Reaction: PMF (MNXM01) [side 1] + Nonanoyl CoA (MNXM1093438) [side 1] + diphosphate (MNXM11) [side 1] + AMP (MNXM728294) [side 1] = PMF (MNXM01) [side 2] + nonanoate (MNXM12480) [side 2] + ATP (MNXM3) [side 1] + CoA (MNXM727276) [side 1]
Not balanced or not checked. Transport between compartments.

The same reaction in each source database:
- BiGG: AMP C10H12N5O7P [cytosol] + H+ [cytosol] + Diphosphate [cytosol] + Nonanoyl CoA [cytosol] = ATP C10H12N5O13P3 [cytosol] + Coenzyme A [cytosol] + H+ [periplasm] + Nonanoate C9H17O2 [periplasm]

Names: Fatty acid CoA ligase nonanoic acid transport via vectoral Co A coupling

Source identifiers: BiGG FACOAL90t2pp
MetaNetX MNXR157259
Retrograde and anterograde signaling in the crosstalk between chloroplast and nucleus
Retrograde and anterograde signaling in the crosstalk between chloroplast and nucleus. Masood Jan, et al. Front Plant Sci. 2022;13:980237. PMC9478734, F6

Scheme of plastid retrograde signaling (PGE) in a plant/algal cell. Components are considered to be involved in 1O2-mediated induction of either Arabidopsis thaliana (At, black) or Chlamydomonas reinhardtii (Cr, Red) genes. 1O2 accumulates during exposure to excess light and activates distinct signaling pathways. The 1O2 accumulated in the plastid is sensed and/or transmitted to the nucleus via the concerted action of two chloroplast proteins, EXECUTER 1 and EXECUTER 2 (EX1 and EX2). In the cytosol/nucleus, the blue-light photoreceptor CRY1 is involved in 1O2-mediated stress responses, but PRL may act as a general negative regulator of 1O2signaling. One product of the 1O2 -caused oxidation of carotenoids, β-cyclocitral (β-CC), may act as a second messenger involved in the 1O2signaling pathway in plants. A second stress response involves the induction of methylerythritolcyclo diphosphate (MEcPP) and phosphoadenosine phosphate (PAP), two important metabolites that participate in retrograde signaling through chromatin remodeling and changes in nuclear gene expression. Full arrows indicate activation or conversion, and dashed arrows indicate diffusion or transport of molecules. Furthermore, distinct plastid processes [redox change, plastid gene repression by Lincomycin (Lin), Norflurazon (NF), and Protein Import Defect (PID)] generate plastid signals. These signals converge at GUN1 within the plastid. Subsequently, the signal is sent to two transcription factors, ABI4 and GLK1. GUN1 activates ABI4, a negative regulator of LHCB expression and also down-regulates the expression of GLK1, leading to a subsequent decrease in LHCB expression.

Text mining of the figure suggests these Homo sapiens genes: CRY1, PRL
Mitochondrial quality control mechanisms as molecular targets in cardiac ageing
Mitochondrial quality control mechanisms as molecular targets in cardiac ageing. Anna Picca, et al. Nat Rev Cardiol. 2018 Sep;15(9):543-554. PMC6283278, Fig. 2 |

The age-related surge in generation of reactive oxygen species (ROS) arising primarily from the accumulation of dysfunctional mitochondria causes nuclear DNA damage and activates 5′-AMP-activated protein kinase (AMPK) signalling. The latter, in turn, inhibits NAD-dependent protein deacetylase sirtuin 1 (SIRT1) activity. The decrease in NAD+ levels in the setting of oxidative stress further affects SIRT1, resulting in decreased levels of proliferator-activated receptor- γ co-activator 1α (PGC1α), leading to a decline in mitochondrial biogenesis; upregulation of nuclear factor- κB (NF- κB), leading to inflammation; and decreased expression and phosphorylation of forkhead box protein O1 (FOXO1) and FOXO3, transcription factors (TFs) that participate in cytoprotection. This multi-pathway derangement leads to cellular stress, induction of the senescence-associated secretory pathway (SASP), and senescence. CGAS, cGMP-AMP synthase; DAMP, damage-associated molecular pattern; DNM1L, dynamin 1-like protein; FIS1, mitochondrial fission 1 protein; MFN, mitofusin; mtDNA, mitochondrial DNA; NRF1, nuclear respiratory factor 1; NRF2, nuclear factor erythroid 2-related factor 2; OPA1, mitochondrial dynamin-like 120 kDa protein; p62, sequestosome 1; PARP, poly[ADP-ribose] polymerase; parkin, E3 ubiquitin-protein ligase parkin; PINK1, serine/threonine-protein kinase PINK1; STING, stimulator of interferon genes protein; TBK1, serine/threonine-protein kinase TBK1; TFAM, mitochondrial transcription factor A; TLR9, Toll-like receptor 9.

Possible Homo sapiens genes, matched automatically to the figure's text: FIS1, MEN1, OPA1, FOXO1, FOXO3, F3, SIRT1, MFN2, NFE2L2, NRF1, TFAM, TF, PINK1, TLR9, CGAS, TBK1, MFN1
PROKR1 (prokineticin receptor 1)
Signalling relations curated in SPIKE. Organism: Homo sapiens.

Interacts with: PRKACA [PMID 15655353]; UBE2M (IP) [PMID 17353931]; PLEKHF2 (Y2H) [PMID 16189514]; PYCARD (Y2H) [PMID 16189514]; NUAK1 (IP) [PMID 17353931]; MCRS1 (IP) [PMID 17353931]; NPRL2 (IP) [PMID 17353931]
S-Formylglutathione (cpd00759) in ModelSEED biochemistry

formula C11H16N3O7S, charge -1, mass 334.0; SMILES [NH3+][C@@H](CCC(=O)N[C@@H](CSC=O)C(=O)NCC(=O)[O-])C(=O)[O-]; InChIKey FHXAGOICBFGEBF-BQBZGAKWSA-M

Synonyms: (2S)-2-azaniumyl-5-{[(2R)-1-[(carboxylatomethyl)amino]-3-(formylsulfanyl)-1-oxopropan-2-yl]amino}-5-oxopentanoate

KEGG C01031; MetaCyc CPD-548; ChEBI 57688; BiGG Sfglutth

Formed in:
- NAD + S-(Hydroxymethyl)glutathione <=> NADH + H+ + S-Formylglutathione (rxn04792, EC 1.-.-.-, 1.1.1.284)
- NADP + S-(Hydroxymethyl)glutathione <=> NADPH + H+ + S-Formylglutathione (rxn04938, EC 1.1.1.284)
- NAD + hydroxymethylglutathione <=> NADH + H+ + S-Formylglutathione (rxn08460)
- NAD + GSH + Formaldehyde <=> NADH + H+ + S-Formylglutathione (rxn09567, EC 1.2.1.1)
- S-(Hydroxymethyl)glutathione + NAD-P-OR-NOP <=> H+ + S-Formylglutathione + NADH-P-OR-NOP (rxn23825, EC 1.1.1.284)
- NADP + S-(Hydroxymethyl)glutathione => NADPH + ADP + S-Formylglutathione (rxn31723, EC 1.1.1.284)
- S-Formylglutathione [inside] <=> S-Formylglutathione [outside] (rxn33017)
Consumed in:
- H2O + S-Formylglutathione => GSH + Formate + H+ (rxn00377, EC 3.1.2.12)
- S-Formylglutathione => GSH + Formate (rxn31074)
A compound

[Properties]
* Formula: C6H10O4
* Exact mass: 146.0579
* Mol weight: 146.14

[Reactions]
* 2-Oxobutanoate + 2-(alpha-Hydroxyethyl)thiamine diphosphate <=> this compound + Thiamin diphosphate (R04673, EC 2.2.1.6)
* this compound <=> (R)-3-Hydroxy-3-methyl-2-oxopentanoate (R05069, EC 1.1.1.86, 5.4.99.3)
* Pyruvate + 2-Oxobutanoate <=> this compound + CO2 (R08648, EC 2.2.1.6)

[Pathways]
* Valine, leucine and isoleucine biosynthesis (map00290)
* Metabolic pathways (map01100)
* Biosynthesis of secondary metabolites (map01110)
* 2-Oxocarboxylic acid metabolism (map01210)
* Biosynthesis of amino acids (map01230)

[Modules]
* Valine/isoleucine biosynthesis, pyruvate => valine / 2-oxobutanoate => isoleucine (M00019)
* Isoleucine biosynthesis, threonine => 2-oxobutanoate => isoleucine (M00570)

[Classification]
* Lipids > FA  Fatty acyls > FA01 Fatty Acids and Conjugates > FA0105 Hydroxy fatty acids

This compound is (S)-2-Aceto-2-hydroxybutanoate.
KEGG compound C06006
Also called: (S)-2-Hydroxy-2-ethyl-3-oxobutanoate; (2S)-2-Ethyl-2-hydroxy-3-oxobutanoic acid

[Cross-references]
* PubChem: 8279
* ChEBI: 27681 49256
* LIPIDMAPS: LMFA01050383
* J-GLOBAL: J372.593F
abiraterone
Rattus norvegicus, Comparative Toxicogenomics Database, MeSH C089740

Abiraterone results in decreased activity of protein:
- Cyp17a1 (PMID 25993309)
E-cadherin regulated signaling pathways involved in gastric cancer
E-Cadherin and Gastric Cancer: Cause, Consequence, and Applications. Xin Liu, et al. Biomed Res Int. 2014;2014:637308. PMC4145387, F2

E-cadherin regulated signaling pathways involved in gastric cancer, including Wnt/β-catenin pathway, Rho GTPases, NF-κB pathway, EGFR, and Rac-MAPK signaling. Activation of these pathways leads to increase in cell proliferation, decrease in cell apoptosis, cell migration, and inflammation associated gastric cancer development.

Automatic matches of the figure's words to Homo sapiens gene names (unchecked): CD44, CTNNB1, LEF1, MMP7, CDH1, RHOA, RAC1, RHO, CDC42, EGFR, TNF
Ttc39c: innate immunity interactions
Curated in InnateDB. Organism: Mus musculus.

Stat4 interacts with Ttc39c (transcriptional regulation; Ttc39c dna). chromatin immunoprecipitation array, CD4-positive helper T cell, PMID 19710469
CTH (Homo sapiens): relations recorded in KEGG
Pathway Commons derived these pairs by rule from the database's reactions. Any PMIDs belong to those reactions, and may not test the pair.

CTH catalyses a step that precedes the step catalysed by CARS2 [PMID 10212249]; NFS1 [PMID 10212249, 18650437, 19261609].
Reaction: Unknown + NADP(+) = 2,3-Heptanedione + NADPH
Not balanced or not checked.
Compounds:
- Unknown (MNXM1104963; sabiorkM:7)
- NADP(+) (MNXM5; chebi:58349), C21H25N7O17P3, charge -3, SMILES NC(=O)C1=CC=C[N+]([C@@H]2O[C@H](COP(=O)([O-])OP(=O)([O-])OC[C@H]3O[C@@H](N4C=NC5=C4N=CN=C5N)[C@H](OP(=O)([O-])[O-])[C@@H]3O)[C@@H](O)[C@H]2O)=C1
- 2,3-Heptanedione (MNXM34472; chebi:88623), C7H12O2, charge 0, SMILES CCCCC(=O)C(C)=O
- NADPH (MNXM738702; chebi:57783), C21H26N7O17P3, charge -4, SMILES NC(=O)C1=CN([C@@H]2O[C@H](COP(=O)([O-])OP(=O)([O-])OC[C@H]3O[C@@H](N4C=NC5=C4N=CN=C5N)[C@H](OP(=O)([O-])[O-])[C@@H]3O)[C@@H](O)[C@H]2O)C=CC1

The same reaction in each source database:
- SABIO-RK: H+ + NADPH + 2,3-Heptanedione = Unknown + NADP+

Names: trans-1,2-dihydrobenzene-1,2-diol dehydrogenase
EC numbers: 1.1.1; 1.3.1.20 (trans-1,2-dihydrobenzene-1,2-diol dehydrogenase)
Source identifiers: SABIO-RK 12097
MetaNetX MNXR131076
- Function_for_mw3e76b10b_5420_4828_8c70_b91b767132d0(mw88ca8d9a_f5cf_41bf_9d9d_fc48f6e1a19e, mwbd1d5bc3_d4b9_4aec_9b86_6f776da20a30, mwf405687b_7401_44ec_a0d6_4a2b35c13e8a) = mwbd1d5bc3_d4b9_4aec_9b86_6f776da20a30 * mwf405687b_7401_44ec_a0d6_4a2b35c13e8a / mw88ca8d9a_f5cf_41bf_9d9d_fc48f6e1a19e
- Function_for_reaction_4(kIL6Decay, mw53ffe9e6_beef_45c4_90a5_a79197ed506e, mwf626e95e_543f_41e4_aad4_c6bf60ab345b) = kIL6Decay * mwf626e95e_543f_41e4_aad4_c6bf60ab345b / mw53ffe9e6_beef_45c4_90a5_a79197ed506e
- Function_for_mwb1879013_5fcd_490c_8b01_eaf84df15b9a(mw1c4bc9c3_52ad_4ef7_bf7f_97b0e2101ead, mw1da111f2_a036_4392_8512_015005bdcbb7, mw30ae63db_6cd3_4b6f_93ad_3350cd360bcc, mw53ffe9e6_beef_45c4_90a5_a79197ed506e, mwa09d6284_843e_404e_abbb_052fbb535197, mwf345ed7a_0622_403c_b816_c8749a2c9ded) = (mwa09d6284_843e_404e_abbb_052fbb535197 * mwf345ed7a_0622_403c_b816_c8749a2c9ded * mw30ae63db_6cd3_4b6f_93ad_3350cd360bcc - mw1c4bc9c3_52ad_4ef7_bf7f_97b0e2101ead * mw1da111f2_a036_4392_8512_015005bdcbb7) / mw53ffe9e6_beef_45c4_90a5_a79197ed506e
- Function_for_mw71d90b81_8211_4039_8807_12a7fe03206c(mw114aa90f_5f5b_4fe8_9406_361c8489b6a1, mw53ffe9e6_beef_45c4_90a5_a79197ed506e, mw5832a2dc_ee18_44df_aa59_ccb21cb74df2) = mw5832a2dc_ee18_44df_aa59_ccb21cb74df2 * mw114aa90f_5f5b_4fe8_9406_361c8489b6a1 / mw53ffe9e6_beef_45c4_90a5_a79197ed506e
- Function_for_reaction_44(kRint, mw824bc3d4_1ac3_4912_9b51_8f14ff1c96b9, mwe9501423_9fb4_494b_b5b6_288f3fcb17b5) = kRint * mw824bc3d4_1ac3_4912_9b51_8f14ff1c96b9 / mwe9501423_9fb4_494b_b5b6_288f3fcb17b5
- Function_for_reaction_11(kRint, mw7d86cc23_a1af_44c3_bdb9_71e9b1bb2a83, mw88ca8d9a_f5cf_41bf_9d9d_fc48f6e1a19e) = kRint * mw7d86cc23_a1af_44c3_bdb9_71e9b1bb2a83 / mw88ca8d9a_f5cf_41bf_9d9d_fc48f6e1a19e
- Function_for_mw64df7c9e_35da_4c7f_be56_c5dabfb060b6(mw1667a8e0_9d20_4e59_ba51_596148aba787, mw6cce2109_0e32_4dd9_98ec_41173e8ef07d, mwe9501423_9fb4_494b_b5b6_288f3fcb17b5, mwfcf06900_5f2f_4bb3_bb1f_12023612b8a8) = mw1667a8e0_9d20_4e59_ba51_596148aba787 * mw6cce2109_0e32_4dd9_98ec_41173e8ef07d / (mwfcf06900_5f2f_4bb3_bb1f_12023612b8a8 + mw6cce2109_0e32_4dd9_98ec_41173e8ef07d) / mwe9501423_9fb4_494b_b5b6_288f3fcb17b5
- Function_for_reaction_10(mw39c2e431_fdc3_4964_be29_6ca856620b1b, mw88ca8d9a_f5cf_41bf_9d9d_fc48f6e1a19e, mwd36b0261_2480_4cab_9222_2cf8fb0e65dc, mwfd291862_195f_4979_94b5_b4e5ae1b7d52) = mwd36b0261_2480_4cab_9222_2cf8fb0e65dc * mw39c2e431_fdc3_4964_be29_6ca856620b1b / (mwfd291862_195f_4979_94b5_b4e5ae1b7d52 + mw39c2e431_fdc3_4964_be29_6ca856620b1b) / mw88ca8d9a_f5cf_41bf_9d9d_fc48f6e1a19e
- Function_for_mwa3cb4a9b_d628_4807_8847_bdcd9b40c7f1(mw1c4bc9c3_52ad_4ef7_bf7f_97b0e2101ead, mw5d764bb8_5693_4ac8_9557_f65992cc5eb0, mwa09d6284_843e_404e_abbb_052fbb535197, mwd31f52cc_04e7_40e0_885f_c7b2d9e62215, mwe9501423_9fb4_494b_b5b6_288f3fcb17b5, mwf7796221_1fea_4274_a93e_c00adbf5778c) = (mwa09d6284_843e_404e_abbb_052fbb535197 * mwf7796221_1fea_4274_a93e_c00adbf5778c * mwd31f52cc_04e7_40e0_885f_c7b2d9e62215 - mw1c4bc9c3_52ad_4ef7_bf7f_97b0e2101ead * mw5d764bb8_5693_4ac8_9557_f65992cc5eb0) / mwe9501423_9fb4_494b_b5b6_288f3fcb17b5
- Function_for_reaction_9(mw0eb6c959_d408_45a0_a450_928b8c5876bb, mw42054cd7_17af_46da_970c_7f99151906ad, mw88ca8d9a_f5cf_41bf_9d9d_fc48f6e1a19e, mw9442cd0e_4d7c_4ba6_a695_f84919bdf569, mwe8fc1900_f07d_468b_b5c8_15400a583c3d) = mw9442cd0e_4d7c_4ba6_a695_f84919bdf569 * mw0eb6c959_d408_45a0_a450_928b8c5876bb * mw42054cd7_17af_46da_970c_7f99151906ad / (mwe8fc1900_f07d_468b_b5c8_15400a583c3d + mw42054cd7_17af_46da_970c_7f99151906ad) / mw88ca8d9a_f5cf_41bf_9d9d_fc48f6e1a19e
- Function_for_mwb6a99eb5_ea4c_4733_98dd_1daf5ec6b0db(mw53ffe9e6_beef_45c4_90a5_a79197ed506e, mwbbbce920_e8dd_4320_9386_fc94bfb2fc99, mwbcb5a310_9b67_405e_89ec_43d25e8cc93d) = mwbcb5a310_9b67_405e_89ec_43d25e8cc93d * mwbbbce920_e8dd_4320_9386_fc94bfb2fc99 / mw53ffe9e6_beef_45c4_90a5_a79197ed506e
- Function_for_mw920e142e_b2c4_42b2_88f4_9f68cc50142e(mw772cbf20_3fc1_4800_ae59_77884f1ae333, mw88ca8d9a_f5cf_41bf_9d9d_fc48f6e1a19e, mwbd1d5bc3_d4b9_4aec_9b86_6f776da20a30) = mwbd1d5bc3_d4b9_4aec_9b86_6f776da20a30 * mw772cbf20_3fc1_4800_ae59_77884f1ae333 / mw88ca8d9a_f5cf_41bf_9d9d_fc48f6e1a19e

- _Action item_:
Look above for the line that contains "isoleucine biosynthesis (map00290)". Starting there, transcribe every line exactly until you have copied the line that contains "gastric cancer development.".

- _Result of the task_:
* Valine, leucine and isoleucine biosynthesis (map00290)
* Metabolic pathways (map01100)
* Biosynthesis of secondary metabolites (map01110)
* 2-Oxocarboxylic acid metabolism (map01210)
* Biosynthesis of amino acids (map01230)

[Modules]
* Valine/isoleucine biosynthesis, pyruvate => valine / 2-oxobutanoate => isoleucine (M00019)
* Isoleucine biosynthesis, threonine => 2-oxobutanoate => isoleucine (M00570)

[Classification]
* Lipids > FA  Fatty acyls > FA01 Fatty Acids and Conjugates > FA0105 Hydroxy fatty acids

This compound is (S)-2-Aceto-2-hydroxybutanoate.
KEGG compound C06006
Also called: (S)-2-Hydroxy-2-ethyl-3-oxobutanoate; (2S)-2-Ethyl-2-hydroxy-3-oxobutanoic acid

[Cross-references]
* PubChem: 8279
* ChEBI: 27681 49256
* LIPIDMAPS: LMFA01050383
* J-GLOBAL: J372.593F
abiraterone
Rattus norvegicus, Comparative Toxicogenomics Database, MeSH C089740

Abiraterone results in decreased activity of protein:
- Cyp17a1 (PMID 25993309)
E-cadherin regulated signaling pathways involved in gastric cancer
E-Cadherin and Gastric Cancer: Cause, Consequence, and Applications. Xin Liu, et al. Biomed Res Int. 2014;2014:637308. PMC4145387, F2

E-cadherin regulated signaling pathways involved in gastric cancer, including Wnt/β-catenin pathway, Rho GTPases, NF-κB pathway, EGFR, and Rac-MAPK signaling. Activation of these pathways leads to increase in cell proliferation, decrease in cell apoptosis, cell migration, and inflammation associated gastric cancer development.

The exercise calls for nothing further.